● Task prompt: Copy each line of the records below, from the first through the one that contains "GO process: bile", exactly as written.

** Exercise input follows **

A lipid-related gene of Rattus norvegicus (LIPID MAPS Proteome Database).

Catalytic Activity: ATP + H(2)O + phospholipid(Side 1) = ADP + phosphate + phospholipid(Side 2)
Reactome pathways: Ion channel transport; Ion transport by P-type ATPases; Transmembrane transport of small molecules
GO function: ATP binding (IEA); cardiolipin binding (IEA); cation-transporting ATPase activity (IEA); magnesium ion binding (IEA); phospholipid-translocating ATPase activity (IEA)
GO process: bile acid metabolic process (IEA); drug transmembrane transport (IEA); inner ear receptor cell development (IEA); negative regulation of transcription, DNA-templated (IEA); regulation of microvillus assembly (IEA); sensory perception of sound (IEA); vestibulocochlear nerve formation (IEA)
GO component: apical plasma membrane (IEA); brush border membrane (IDA); endoplasmic reticulum (IEA); Golgi apparatus (IEA); integral component of membrane (IEA); membrane (IDA); stereocilium (IEA)
Domains: ATPase_P-typ_transduc_dom_A; Cation_transp_P_typ_ATPase; HAD-like domain; P-type ATPase, cytoplasmic domain N; P-type ATPase, phosphorylation site; P-type ATPase, subfamily IV

This is Atp8b1, ATPase, aminophospholipid transporter, class I, type 8B, member 1 (Rattus norvegicus).
- 1,2-bis(2-aminophenoxy)ethane N,N,N',N'-tetraacetic acid acetoxymethyl ester inhibits the reaction [Corticosterone results in decreased expression of KDR protein] (PMID 21647420)
- Calcium promotes the reaction [Corticosterone results in decreased expression of KDR protein] (PMID 21647420)
- Corticosterone inhibits the reaction [KDR protein binds to NR3C1 protein] (PMID 21647420)
- Mifepristone inhibits the reaction [Corticosterone results in decreased expression of KDR protein] (PMID 21647420)
- NR3C1 protein promotes the reaction [Corticosterone results in decreased expression of KDR protein] (PMID 21647420)
- 1-(3-chlorophenyl)piperazine inhibits the reaction [Corticosterone results in decreased expression of LEP protein] (PMID 28186389)
- 8-(5-(5-amino-2,4-dimethoxyphenyl)-5-oxopentyl)-1,3,8-triazaspiro(4.5)decane-2,4-dione inhibits the reaction [1-(3-chlorophenyl)piperazine inhibits the reaction [Corticosterone results in decreased expression of LEP protein]] (PMID 28186389)
- Butyric Acid inhibits the reaction [[Permethrin co-treated with Pyridostigmine Bromide co-treated with Corticosterone] results in increased secretion of LEP protein] (PMID 29751049)
- [Permethrin co-treated with Pyridostigmine Bromide co-treated with Corticosterone] results in increased secretion of LEP protein (PMID 29751049)
- [Corticosterone co-treated with Isoflurophate] results in increased expression of LIF mRNA (PMID 28500787, 29846716)
- [Corticosterone co-treated with O,O-diethyl O-3,5,6-trichloro-2-pyridyl phosphate] results in increased expression of LIF mRNA (PMID 28500787, 29846716)
- [Corticosterone co-treated with Physostigmine] results in decreased expression of LIF mRNA (PMID 28500787)
- LRRK2 protein mutant form promotes the reaction [Paraquat results in increased secretion of Corticosterone] (PMID 31174552)
- LRRK2 protein mutant form results in increased secretion of Corticosterone (PMID 31174552)
- LRRK2 protein results in increased secretion of Corticosterone (PMID 31174552)
- 2-(3,4-dimethoxybenzyl)-7-(1-(1-hydroxyethyl)-4-phenylbutyl)-5-methylimidazo(5,1-f)(1,2,4)triazin-4 (3H)-one inhibits the reaction [Corticosterone results in increased phosphorylation of MAPK1 protein] (PMID 22850435)
- KT 5823 inhibits the reaction [2-(3,4-dimethoxybenzyl)-7-(1-(1-hydroxyethyl)-4-phenylbutyl)-5-methylimidazo(5,1-f)(1,2,4)triazin-4 (3H)-one inhibits the reaction [Corticosterone results in increased phosphorylation of MAPK1 protein]] (PMID 22850435)
- 2-(3,4-dimethoxybenzyl)-7-(1-(1-hydroxyethyl)-4-phenylbutyl)-5-methylimidazo(5,1-f)(1,2,4)triazin-4 (3H)-one inhibits the reaction [Corticosterone results in increased phosphorylation of MAPK3 protein] (PMID 22850435)
- KT 5823 inhibits the reaction [2-(3,4-dimethoxybenzyl)-7-(1-(1-hydroxyethyl)-4-phenylbutyl)-5-methylimidazo(5,1-f)(1,2,4)triazin-4 (3H)-one inhibits the reaction [Corticosterone results in increased phosphorylation of MAPK3 protein]] (PMID 22850435)
- [Corticosterone results in increased phosphorylation of SGK1 protein] which results in increased phosphorylation of NDRG1 protein (PMID 21655274)
- Corticosterone binds to and results in increased activity of NR1I3 protein (PMID 18832183)
- Corticosterone inhibits the reaction [Androstane-3,17-diol binds to and results in decreased activity of NR1I3 protein] (PMID 18832183)
- 2-(2-amino-3-methoxyphenyl)-4H-1-benzopyran-4-one promotes the reaction [Carbamazepine inhibits the reaction [Corticosterone results in increased activity of NR3C1 protein]] (PMID 15249158)
- 2-(2-amino-3-methoxyphenyl)-4H-1-benzopyran-4-one promotes the reaction [Lithium inhibits the reaction [Corticosterone results in increased activity of NR3C1 protein]] (PMID 15249158)
- 2-(2-amino-3-methoxyphenyl)-4H-1-benzopyran-4-one promotes the reaction [Valproic Acid inhibits the reaction [Corticosterone results in increased activity of NR3C1 protein]] (PMID 15249158)
- Carbamazepine inhibits the reaction [Corticosterone results in increased activity of NR3C1 protein] (PMID 15249158)
- Chlorpromazine inhibits the reaction [Corticosterone results in increased activity of NR3C1 protein] (PMID 16581232)
- Clozapine inhibits the reaction [Corticosterone results in increased activity of NR3C1 protein] (PMID 16581232)
- Lithium inhibits the reaction [Corticosterone results in increased activity of NR3C1 protein] (PMID 15249158)
- Mifepristone inhibits the reaction [Corticosterone results in decreased expression of NR3C1 protein] (PMID 21647420)
- Mifepristone inhibits the reaction [Corticosterone results in increased activity of NR3C1 protein] (PMID 15249158)
- NR3C1 protein affects the abundance of Corticosterone (PMID 10509797)
- Pregnanolone analog inhibits the reaction [Corticosterone results in increased activity of NR3C1 protein] (PMID 16581232)
- Pregnanolone inhibits the reaction [Corticosterone results in increased activity of NR3C1 protein] (PMID 16581232)
- pyrazolanthrone inhibits the reaction [Valproic Acid inhibits the reaction [Corticosterone results in increased activity of NR3C1 protein]] (PMID 15249158)
- Valproic Acid inhibits the reaction [Corticosterone results in increased activity of NR3C1 protein] (PMID 15249158)
- Butyric Acid inhibits the reaction [[Permethrin co-treated with Pyridostigmine Bromide co-treated with Corticosterone] results in decreased expression of OCLN protein] (PMID 29751049)
- [Permethrin co-treated with Pyridostigmine Bromide co-treated with Corticosterone] results in decreased expression of OCLN protein (PMID 29751049)
- [Corticosterone co-treated with Isoflurophate] results in increased expression of OSM mRNA (PMID 28500787, 29846716)
- [Corticosterone co-treated with Physostigmine] results in increased expression of OSM mRNA (PMID 28500787, 29846716)
- Corticosterone promotes the reaction [O,O-diethyl O-3,5,6-trichloro-2-pyridyl phosphate results in increased expression of OSM mRNA] (PMID 28500787)
- Mifepristone inhibits the reaction [Corticosterone results in increased expression of PDE2A protein] (PMID 22850435)
- Corticosterone results in increased phosphorylation of and results in increased activity of PDK1 protein (PMID 21655274)
- [Corticosterone results in increased phosphorylation of and results in increased activity of PDK1 protein] which results in increased phosphorylation of and results in increased activity of SGK1 protein (PMID 21655274)
- PDYN protein promotes the reaction [Cocaine results in increased abundance of Corticosterone] (PMID 17532787)
- Butyric Acid inhibits the reaction [[Permethrin co-treated with Pyridostigmine Bromide co-treated with Corticosterone] results in increased expression of PFKP mRNA] (PMID 29751049)
- [Permethrin co-treated with Pyridostigmine Bromide co-treated with Corticosterone] results in increased expression of PFKP mRNA (PMID 29751049)
- TLR4 gene mutant form inhibits the reaction [[Permethrin co-treated with Pyridostigmine Bromide co-treated with Corticosterone] results in increased expression of PFKP mRNA] (PMID 29751049)
- lipopolysaccharide, Escherichia coli O111 B4 inhibits the reaction [POMC protein modified form results in increased secretion of Corticosterone] (PMID 27052214)
- POMC protein modified form results in increased secretion of Corticosterone (PMID 27052214)
- Resveratrol inhibits the reaction [lipopolysaccharide, Escherichia coli O111 B4 inhibits the reaction [POMC protein modified form results in increased secretion of Corticosterone]] (PMID 27052214)
- Butyric Acid inhibits the reaction [[Permethrin co-treated with Pyridostigmine Bromide co-treated with Corticosterone] results in increased expression of PPARA mRNA] (PMID 29751049)
- [Permethrin co-treated with Pyridostigmine Bromide co-treated with Corticosterone] results in increased expression of PPARA mRNA (PMID 29751049)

** End of Exercise input **

● Response below:
A lipid-related gene of Rattus norvegicus (LIPID MAPS Proteome Database).

Catalytic Activity: ATP + H(2)O + phospholipid(Side 1) = ADP + phosphate + phospholipid(Side 2)
Reactome pathways: Ion channel transport; Ion transport by P-type ATPases; Transmembrane transport of small molecules
GO function: ATP binding (IEA); cardiolipin binding (IEA); cation-transporting ATPase activity (IEA); magnesium ion binding (IEA); phospholipid-translocating ATPase activity (IEA)
GO process: bile acid metabolic process (IEA); drug transmembrane transport (IEA); inner ear receptor cell development (IEA); negative regulation of transcription, DNA-templated (IEA); regulation of microvillus assembly (IEA); sensory perception of sound (IEA); vestibulocochlear nerve formation (IEA)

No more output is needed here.